Evaluation of Trophic Structure and Energy Flow in a Pelteobagrus fulvidraco Integrated Multi-Trophic Aquaculture System

Abstract

An integrated multi-trophic aquaculture system (IMTA) combined muti-trophic organism cultivation with ecological engineering facilities effectively improves energy utilization efficiency and reduces pollution emission, which promotes the development of the aquaculture industry. In this study, an Ecopath model was used to analyze the Pelteobagrus fulvidraco-integrated multi-trophic aquaculture system (FMRP). The results showed that the effective trophic level range of FMRP was low (1~2.566), and the energy throughput was mainly concentrated in trophic level I (65.39%).
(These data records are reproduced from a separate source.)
References:
[Kaufman 1987] Kaufman, S. Aromatic amino acid hydroxylases (1987), The Enzymes, 3rd Ed. (Boyer, P. D. , ed. ), 18, 217-282.
[Koizumi 1984] Koizumi, S.; Matsushima, Y.; Nagatsu, T.; Linuma, H.; Takeuchi, T.; Umezawa, H. 3,4-Dihydroxystyrene, a novel microbial inhibitor for phenylalanine hydroxylase and other pteridine-dependent monooxygenases (1984), Biochim. Biophys. Acta, 789, 111-118.
[Fujisawa 1987a] Fujisawa, H.; Nakata, H. Tryptophan 5-monooxygenase from rat brain stem (1987), Methods Enzymol., 142, 83-87.
[Hasegawa 1987] Hasegawa, H.; Ichiyama, A. Tryptophan 5-monooxygenase from mouse mastocytoma: high-performance liquid chromatography assay (1987), Methods Enzymol., 142, 88-92.
[Fujisawa 1987b] Fujisawa, H.; Nakata, H. Tryptophan 5-monooxygenase from mouse mastocytoma clone P815 (1987), Methods Enzymol., 142, 93-96.
[Nakata 1981] Nakata, H.; Fujisawa, H. Simple and rapid purification of tryptophan 5-monooxygenase from rabbit brain by affinity chromatography (1981), J. Biochem., 90, 567-569.
[Nakata 1982a] Nakata, H.; Fujisawa, H. Tryptophan 5-monooxygenase from mouse mastocytoma P815. A simple purification and general properties (1982), Eur. J. Biochem., 124, 595-601.
[Nakata 1982b] Nakata, H.; Fujisawa, H. Purification and properties of tryptophan 5-monooxygenase from rat brain-stem (1982), Eur. J. Biochem., 122, 41-47.
[Cash 1985] Cash, C.D.; Vayer, P.; Mandel, P.; Maitre, M. Tryptophan 5-hydroxylase. Rapid purification from whole rat brain and production of a specific antiserum (1985), Eur. J. Biochem., 149, 239-245.
[Joh 1975] Joh, T.H.; Shikimi, T.; Pickel, V.M.; Reis, D.J. Brain tryptophan hydroxylase: purification of, production of antibodies to, and cellular and ultrastructural localization in serotonergic neurons of rat midbrain (1975), Proc. Natl. Acad. Sci. USA, 72, 3575-3579.
[Naoi 1994] Naoi, M.; Maruyama, W.; Takahashi, T.; Ota, M.; Parvez, H. Inhibition of tryptophan hydroxylase by dopamine and the precursor amino acids (1994), Biochem. Pharmacol., 48, 207-211.
[Park 1994] Park, D.H.; Stone, D.M.; Kim, K.S.; Joh, T.H. Characterization of recombinant mouse tryptophan hydroxylase expressed in Escherichia coli (1994), Mol. Cell. Neurosci., 5, 87-93.
[Yohrling 2002] Yohrling, I.G.; Jiang, G.C.; DeJohn, M.M.; Robertson, D.J.; Vrana, K.E.; Cha, J.H. Inhibition of tryptophan hydroxylase activity and decreased 5-HT1A receptor binding in a mouse model of Huntington's disease (2002), J. Neurochem., 82, 1416-1423.
[Khan 2004] Khan, I.A.; Thomas, P. Aroclor 1254 inhibits tryptophan hydroxylase activity in rat brain (2004), Arch. Toxicol., 78, 316-320.
[Herrera 2005] Herrera, R.; Manjarrez, G.; Hernandez, J. Inhibition and kinetic changes of brain tryptophan-5-hydroxylase during insulin-dependent diabetes mellitus in the rat (2005), Nutr. Neurosci., 8, 57-62.
[Walther 2003b] Walther, D.J.; Peter, J.U.; Bashammakh, S.; Hortnagl, H.; Voits, M.; Fink, H.; Bader, M. Synthesis of serotonin by a second tryptophan hydroxylase isoform (2003), Science, 299, 76.
[Zhang 2004] Zhang, X.; Beaulieu, J.M.; Sotnikova, T.D.; Gainetdinov, R.R.; Caron, M.G. Tryptophan hydroxylase-2 controls brain serotonin synthesis (2004), Science, 305, 217.
[Hasegawa 2005] Hasegawa, H.; Ichiyama, A. Distinctive iron requirement of tryptophan 5-monooxygenase: TPH1 requires dissociable ferrous iron (2005), Biochem. Biophys. Res. Commun., 338, 277-284.
[Zhang 2006] Zhang, X.; Beaulieu, J.M.; Gainetdinov, R.R.; Caron, M.G. Functional polymorphisms of the brain serotonin synthesizing enzyme tryptophan hydroxylase-2 (2006), Cell. Mol. Life Sci., 63, 6-11.
[Cervo 2005] Cervo, L.; Canetta, A.; Calcagno, E.; Burbassi, S.; Sacchetti, G.; Caccia, S.; Fracasso, C.; Albani, D.; Forloni, G.; Invernizzi, R.W. Genotype-dependent activity of tryptophan hydroxylase-2 determines the response to citalopram in a mouse model of depression (2005), J. Neurosci., 25, 8165-8172.
[Hong 2007] Hong, K.W.; Sugawara, Y.; Hasegawa, H.; Hayasaka, I.; Hashimoto, R.; Ito, S.; Inoue-Murayama, M. A new gain-of-function allele in chimpanzee tryptophan hydroxylase 2 and the comparison of its enzyme activity with that in humans and rats (2007), Neurosci. Lett., 412, 195-200.
[Izikki 2007] Izikki, M.; Hanoun, N.; Marcos, E.; Savale, L.; Barlier-Mur, A.M.; Saurini, F.; Eddahibi, S.; Hamon, M.; Adnot, S. Tryptophan hydroxylase 1 knockout and tryptophan hydroxylase 2 polymorphism: effects on hypoxic pulmonary hypertension in mice (2007), Am. J. Physiol. Lung Cell. Mol. Physiol., 293, L1045-L1052.
[Niimi 2008] Niimi, K.; Takahashi, E.; Itakura, C. Emotional behavior and expression patterns of tyrosine hydroxylase and tryptophan hydroxylase in senescence-accelerated mouse (SAM) P6 mice (2008), Behav. Brain Res., 188, 329-336.
[Scheuch 2007] Scheuch, K.; Lautenschlager, M.; Grohmann, M.; Stahlberg, S.; Kirchheiner, J.; Zill, P.; Heinz, A.; Walther, D.J.; Priller, J. Characterization of a functional promoter polymorphism of the human tryptophan hydroxylase 2 gene in serotonergic raphe neurons (2007), Biol. Psychiatry, 62, 1288-1294.
[Malek 2007] Malek, Z.S.; Sage, D.; Pevet, P.; Raison, S. Daily rhythm of tryptophan hydroxylase-2 messenger ribonucleic acid within raphe neurons is induced by corticoid daily surge and modulated by enhanced locomotor activity (2007), Endocrinology, 148, 5165-5172.
[Patel 2007] Patel, P.D.; Bochar, D.A.; Turner, D.L.; Meng, F.; Mueller, H.M.; Pontrello, C.G. Regulation of tryptophan hydroxylase-2 gene expression by a bipartite RE-1 silencer of transcription/neuron restrictive silencing factor (REST/NRSF) binding motif (2007), J. Biol. Chem., 282, 26717-26724.
[Rhim 2007] Rhim, Y.T.; Kim, H.; Yoon, S.J.; Kim, S.S.; Chang, H.K.; Lee, T.H.; Lee, H.H.; Shin, M.C.; Shin, M.S.; Kim, C.J. Effect of Acanthopanax senticosus on 5-hydroxytryptamine synthesis and tryptophan hydroxylase expression in the dorsal raphe of exercised rats (2007), J. Ethnopharmacol., 114, 38-43.
[Shi 2008] Shi, Z.C.; Devasagayaraj, A.; Gu, K.; Jin, H.; Marinelli, B.; Samala, L.; Scott, S.; Stouch, T.; Tunoori, A.; Wang, Y.; Zang, Y.; Zhang, C.; Kimball, S.D.; Main, A.J.; Sun, W.; Yang, Q.; Nouraldeen, A.; Yu, X.Q.; Buxton, E.; Patel, S.; Nguyen, N.; Swaffield, J.; Powell, D.R.; Wilson, A.; Liu, Q. Modulation of peripheral serotonin levels by novel tryptophan hydroxylase inhibitors for the potential treatment of functional gastrointestinal disorders (2008), J. Med. Chem., 51, 3684-3687.
[Calcagno 2007] Calcagno, E.; Canetta, A.; Guzzetti, S.; Cervo, L.; Invernizzi, R.W. Strain differences in basal and post-citalopram extracellular 5-HT in the mouse medial prefrontal cortex and dorsal hippocampus: relation with tryptophan hydroxylase-2 activity (2007), J. Neurochem., 103, 1111-1120.
[Lenicov 2007] Lenicov, F.R.; Lemonde, S.; Czesak, M.; Mosher, T.M.; Albert, P.R. Cell-type specific induction of tryptophan hydroxylase-2 transcription by calcium mobilization (2007), J. Neurochem., 103, 2047-2057.
[Liu 2008] Liu, Q.; Yang, Q.; Sun, W.; Vogel, P.; Heydorn, W.; Yu, X.Q.; Hu, Z.; Yu, W.; Jonas, B.; Pineda, R.; Calderon-Gay, V.; Germann, M.; ONeill, E.; Brommage, R.; Cullinan, E.; Platt, K.; Wilson, A.; Powell, D.; Sands, A.; Zambrowicz, B.; Shi, Z.C. Discovery and characterization of novel tryptophan hydroxylase inhibitors that selectively inhibit serotonin synthesis in the gastrointestinal tract (2008), J. Pharmacol. Exp. Ther., 325, 47-55.
[Barbosa 2008] Barbosa, R.; Scialfa, J.H.; Terra, I.M.; Cipolla-Neto, J.; Simonneaux, V.; Afeche, S.C. Tryptophan hydroxylase is modulated by L-type calcium channels in the rat pineal gland (2008), Life Sci., 82, 529-535.
[Peter 2007] Peter, J.; Alenina, N.; Bader, M.; Walther, D.J. Development of antithrombotic miniribozymes that target peripheral tryptophan hydroxylase (2007), Mol. Cell. Biochem., 295, 205-215.
[Nakamura 2007] Nakamura, K.; Hasegawa, H. Developmental role of tryptophan hydroxylase in the nervous system (2007), Mol. Neurobiol., 35, 45-54.
[Clark 2008] Clark, J.A.; Flick, R.B.; Pai, L.Y.; Szalayova, I.; Key, S.; Conley, R.K.; Deutch, A.Y.; Hutson, P.H.; Mezey, E. Glucocorticoid modulation of tryptophan hydroxylase-2 protein in raphe nuclei and 5-hydroxytryptophan concentrations in frontal cortex of C57/Bl6 mice (2008), Mol. Psychiatry, 13, 498-506.
[Xu 2008] Xu, C.X.; Liu, H.T.; Wang, J. Changes of 5-hydroxytryptamine and tryptophan hydroxylase expression in the ventral horn of spinal cord (2008), Neurosci. Bull., 24, 29-33.
[Shishkina 2007] Shishkina, G.T.; Kalinina, T.S.; Dygalo, N.N. Up-regulation of tryptophan hydroxylase-2 mRNA in the rat brain by chronic fluoxetine treatment correlates with its antidepressant effect (2007), Neuroscience, 150, 404-412.
[Bonkale 2008] Bonkale, W.L.; Austin, M.C. 3,4-Methylenedioxymethamphetamine induces differential regulation of tryptophan hydroxylase 2 protein and mRNA levels in the rat dorsal raphe nucleus (2008), Neuroscience, 155, 270-276.
[Saitoh 2007] Saitoh, A.; Yamaguchi, K.; Tatsumi, Y.; Murasawa, H.; Nakatani, A.; Hirose, N.; Yamada, M.; Yamada, M.; Kamei, J. Effects of milnacipran and fluvoxamine on hyperemotional behaviors and the loss of tryptophan hydroxylase-positive cells in olfactory bulbectomized rats (2007), Psychopharmacology, 191, 857-865.
[Kulikov 2007] Kulikov, A.V.; Osipova, D.V.; Popova, N.K. The C1473G polymorphism in gene tph2 is the main factor mediating the genetically defined variability of tryptophan hydroxylase-2 activity in the mouse brain (2007), Russ. J. Genet., 43, 1408-1412.
[Jin 2009] Jin, H.; Cianchetta, G.; Devasagayaraj, A.; Gu, K.; Marinelli, B.; Samala, L.; Scott, S.; Stouch, T.; Tunoori, A.; Wang, Y.; Zang, Y.; Zhang, C.; David Kimball, S.; Main, A.J.; Ding, Z.M.; Sun, W.; Yang, Q.; Yu, X.Q.; Powell, D.R.; Wilson, A.; Liu, Q.; Shi, Z.C. Substituted 3-(4-(1,3,5-triazin-2-yl)-phenyl)-2-aminopropanoic acids as novel tryptophan hydroxylase inhibitors (2009), Bioorg. Med. Chem. Lett., 19, 5229-5232.
[Heydendael 2009] Heydendael, W.; Jacobson, L. Glucocorticoid status affects antidepressant regulation of locus coeruleus tyrosine hydroxylase and dorsal raphe tryptophan hydroxylase gene expression (2009), Brain Res., 1288, 69-78.
[Kuhn 2011] Kuhn, D.M.; Sykes, C.E.; Geddes, T.J.; Jaunarajs, K.L.; Bishop, C. Tryptophan hydroxylase 2 aggregates through disulfide cross-linking upon oxidation: possible link to serotonin deficits and non-motor symptoms in Parkinsons disease (2011), J. Neurochem., 116, 426-437.
[Matthes 2010] Matthes, S.; Mosienko, V.; Bashammakh, S.; Alenina, N.; Bader, M. Tryptophan hydroxylase as novel target for the treatment of depressive disorders (2010), Pharmacology, 85, 95-109.
[Nowak 2012] Nowak, E.C.; de Vries, V.C.; Wasiuk, A.; Ahonen, C.; Bennett, K.A.; Le Mercier, I.; Ha, D.G.; Noelle, R.J. Tryptophan hydroxylase-1 regulates immune tolerance and inflammation (2012), J. Exp. Med., 209, 2127-2135.
[Laurent 2017] Laurent, L.; Deroy, K.; St-Pierre, J.; Cote, F.; Sanderson, J.T.; Vaillancourt, C. Human placenta expresses both peripheral and neuronal isoform of tryptophan hydroxylase (2017), Biochimie, 140, 159-165 .
[Goldberg 2016a] Goldberg, D.R.; De Lombaert, S.; Aiello, R.; Bourassa, P.; Barucci, N.; Zhang, Q.; Paralkar, P.; Valentine, J.; Zavadoski, W. Discovery of spirocyclic proline tryptophan hydroxylase-1 inhibitors (2016), Bioorg. Med. Chem. Lett., 26, 1124-1129 .
[Iida 2015] Iida, H.; Ogihara, T.; Min, M.K.; Hara, A.; Kim, Y.G.; Fujimaki, K.; Tamaki, M.; Fujitani, Y.; Kim, H.; Watada, H. Expression mechanism of tryptophan hydroxylase 1 in mouse islets during pregnancy (2015), J. Mol. Endocrinol., 55, 41-53 .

The utilization rate of commercial fish feed was high. Due to the lack of predators for detritus and primary producers (Oryza sativa L. and hydrophyte), the energy throughput of detritus and the primary production were not fully utilized. The ascendency/total development capacity (A/TDC) and overhead/total development capacity (O/TDC) were 0.29 and 0.59, respectively, which indicated that the aquaculture system had high elasticity and strong anti-perturbation ability, but the stability could be substantially improved. The results of the carrying capacity assessment showed that the maximal single increments of Pelteobagrus fulvidraco fry and juvenile were 0.12 g/m2 and 0.42 g/m2, respectively, and the maximal common increments of Pelteobagrus fulvidraco fry and juvenile were 0.10 g/m2 and 0.10 g/m2, respectively, which indicated that there was insufficient space for increment. The study showed that the FMRP still needed to be improved in the aspects of polyculture species, energy consumption and stability. It would be necessary for the FMRP to perform further optimization and enhancement on the energy utilization efficiency, system stability and comprehensive benefits.